Looking at the listing below, retype exactly the lines starting at the one containing "18. glutamate---ammonia ligase, chloroplast, EC" and ending at the one containing "19. glutamate synthase (ferrodoxin dependent)", both included, and nothing else.

____________________

Glutamate metabolism in an organism or community that the file does not name
Subsystem of iRC1080-Chapman2 (AaronGao95/MNA), a genome-scale metabolic model of an organism or community that the file does not name. It holds 23 reactions and 24 genes.

1. arginine decarboxylase
   L-Glutamate + H+ -> 4-Aminobutanoate + CO2  (cytosol)
   Genes: CRv4_Au5.s2.g8904.t1

2. glutamate---ammonia ligase, cytosol
   ATP + L-Glutamate + Ammonium -> ADP + L-Glutamine + H+ + Phosphate  (cytosol)
   Genes: CRv4_Au5.s1.g2204.t1 or CRv4_Au5.s2.g9066.t1

3. glutamine---tRNA ligase
   ATP + L-Glutamine + tRNA(Gln) -> AMP + L-Glutaminyl-tRNA(Gln) + Diphosphate  (cytosol)
   Genes: CRv4_Au5.s14.g5359.t1

4. glutathione-disulfide reductase, EC 1.8.1.7
   Oxidized glutathione + H+ + Nicotinamide adenine dinucleotide - reduced -> 2 Reduced glutathione + Nicotinamide adenine dinucleotide  (cytosol)
   Genes: CRv4_Au5.s2.g9452.t1 or CRv4_Au5.s6.g12638.t1

5. glutathione-disulfide reductase (NADP)
   Oxidized glutathione + H+ + Nicotinamide adenine dinucleotide phosphate - reduced -> 2 Reduced glutathione + Nicotinamide adenine dinucleotide phosphate  (cytosol)
   Genes: CRv4_Au5.s2.g9452.t1 or CRv4_Au5.s6.g12638.t1

6. glutathione-disulfide reductase (NADP), chloroplast
   Oxidized glutathione + H+ + Nicotinamide adenine dinucleotide phosphate - reduced -> 2 Reduced glutathione + Nicotinamide adenine dinucleotide phosphate  (chloroplast)
   Genes: CRv4_Au5.s2.g9452.t1 or CRv4_Au5.s6.g12638.t1

7. glutathione-disulfide reductase (NADP), mitochondria
   Oxidized glutathione + H+ + Nicotinamide adenine dinucleotide phosphate - reduced -> 2 Reduced glutathione + Nicotinamide adenine dinucleotide phosphate  (mitochondria)
   Genes: CRv4_Au5.s2.g9452.t1 or CRv4_Au5.s6.g12638.t1

8. glutathione-disulfide reductase, chloroplast, EC 1.8.1.7
   Oxidized glutathione + H+ + Nicotinamide adenine dinucleotide - reduced -> 2 Reduced glutathione + Nicotinamide adenine dinucleotide  (chloroplast)
   Genes: CRv4_Au5.s2.g9452.t1 or CRv4_Au5.s6.g12638.t1

9. glutathione-disulfide reductase, mitochondria, EC 1.8.1.7
   Oxidized glutathione + H+ + Nicotinamide adenine dinucleotide - reduced -> 2 Reduced glutathione + Nicotinamide adenine dinucleotide  (mitochondria)
   Genes: CRv4_Au5.s2.g9452.t1 or CRv4_Au5.s6.g12638.t1

10. glutamate---tRNA ligase
   ATP + L-Glutamate + tRNA(Glu) -> AMP + L-Glutamyl-tRNA(Glu) + Diphosphate  (cytosol)
   Genes: CRv4_Au5.s7.g13709.t1 or CRv4_Au5.s44.g11903.t1

11. aspartate aminotransferase, mitochondrial
   2-Oxoglutarate + L-Aspartate <-> L-Glutamate + Oxaloacetate  (mitochondria)
   Genes: CRv4_Au5.s2.g8757.t1 or CRv4_Au5.s2.g9246.t1 or CRv4_Au5.s6.g12556.t1

12. glutamate dehydrogenase, mitochondria, EC 1.4.1.2, 1.4.1.3, 1.4.1.4
   L-Glutamate + H2O + Nicotinamide adenine dinucleotide -> 2-Oxoglutarate + H+ + Nicotinamide adenine dinucleotide - reduced + Ammonium  (mitochondria)
   Genes: CRv4_Au5.s5.g11987.t1 or CRv4_Au5.s9.g15251.t1

13. glutamate---ammonia ligase, mitochondria, EC 6.3.1.2
   ATP + L-Glutamate + Ammonium -> ADP + L-Glutamine + H+ + Phosphate  (mitochondria)

14. arginine decarboxylase, chloroplast, EC 4.1.1.15
   L-Glutamate + H+ -> 4-Aminobutanoate + CO2  (chloroplast)
   Genes: CRv4_Au5.s2.g8904.t1

15. glutaminase, EC 1.4.1.13, 1.4.7.1, 3.5.1.2
   L-Glutamine + H2O -> L-Glutamate + Ammonium  (chloroplast)

16. glutamate---cysteine ligase, EC 6.3.2.2
   ATP + L-Cysteine + L-Glutamate -> ADP + gamma-L-Glutamyl-L-cysteine + H+ + Phosphate  (chloroplast)
   Genes: CRv4_Au5.s2.g8347.t1

17. glutathione synthase, EC 6.3.2.3
   ATP + gamma-L-Glutamyl-L-cysteine + Glycine -> ADP + Reduced glutathione + 2 H+ + Phosphate  (chloroplast)
   Genes: CRv4_Au5.s17.g7221.t1

18. glutamate---ammonia ligase, chloroplast, EC 6.3.1.2
   ATP + L-Glutamate + Ammonium -> ADP + L-Glutamine + H+ + Phosphate  (chloroplast)
   Genes: CRv4_Au5.s12.g3676.t1 or CRv4_Au5.s12.g3677.t1

19. glutamate synthase (ferrodoxin dependent)
   2-Oxoglutarate + 2 Reduced ferredoxin + L-Glutamine -> 2 Oxidized ferredoxin + 2 L-Glutamate + 2 H+  (chloroplast)
   Genes: (CRv4_Au5.s12.g3353.t1 and CRv4_Au5.s16.g6229.t1) or (CRv4_Au5.s12.g3353.t1 and CRv4_Au5.s17.g7064.t1) or (CRv4_Au5.s12.g3353.t1 and CRv4_Au5.s3.g10824.t1) or (CRv4_Au5.s12.g3353.t1 and CRv4_Au5.s6.g13523.t1) or (CRv4_Au5.s12.g3353.t1 and CRv4_Au5.s7.g14133.t1)

20. glutamate dehydrogenase, EC 1.4.1.2, 1.4.1.3, 1.4.1.4
   L-Glutamate + H2O + Nicotinamide adenine dinucleotide -> 2-Oxoglutarate + H+ + Nicotinamide adenine dinucleotide - reduced + Ammonium  (chloroplast)

21. glutamate synthase (NADH), EC 1.4.1.14
   2-Oxoglutarate + L-Glutamine + H+ + Nicotinamide adenine dinucleotide - reduced -> 2 L-Glutamate + Nicotinamide adenine dinucleotide  (chloroplast)
   Genes: CRv4_Au5.s13.g4905.t1

22. glutamate dehydrogenase [NAD(P)+]
   L-Glutamate + H2O + Nicotinamide adenine dinucleotide phosphate -> 2-Oxoglutarate + H+ + Nicotinamide adenine dinucleotide phosphate - reduced + Ammonium  (chloroplast)

23. 5-phosphoribosylamine:diphosphate phospho-alpha-D-ribosyltransferase, chloroplast, EC 2.4.2.14
   L-Glutamine + H2O + 5-Phospho-alpha-D-ribose 1-diphosphate -> L-Glutamate + 2 H+ + Diphosphate + 5-Phospho-beta-D-ribosylamine  (chloroplast)

Genes: CRv4_Au5.s2.g8757.t1, CRv4_Au5.s2.g9246.t1, CRv4_Au5.s6.g12556.t1, CRv4_Au5.s2.g8904.t1, CRv4_Au5.s1.g2204.t1, CRv4_Au5.s2.g9066.t1, CRv4_Au5.s2.g9452.t1, CRv4_Au5.s6.g12638.t1, CRv4_Au5.s14.g5359.t1, CRv4_Au5.s12.g3353.t1, CRv4_Au5.s16.g6229.t1, CRv4_Au5.s17.g7064.t1, CRv4_Au5.s3.g10824.t1, CRv4_Au5.s6.g13523.t1, CRv4_Au5.s7.g14133.t1, CRv4_Au5.s7.g13709.t1, CRv4_Au5.s44.g11903.t1, CRv4_Au5.s5.g11987.t1, CRv4_Au5.s9.g15251.t1, CRv4_Au5.s2.g8347.t1, CRv4_Au5.s17.g7221.t1, CRv4_Au5.s12.g3676.t1, CRv4_Au5.s12.g3677.t1, CRv4_Au5.s13.g4905.t1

____________________

▶ **OUTPUT**:
18. glutamate---ammonia ligase, chloroplast, EC 6.3.1.2
   ATP + L-Glutamate + Ammonium -> ADP + L-Glutamine + H+ + Phosphate  (chloroplast)
   Genes: CRv4_Au5.s12.g3676.t1 or CRv4_Au5.s12.g3677.t1

19. glutamate synthase (ferrodoxin dependent)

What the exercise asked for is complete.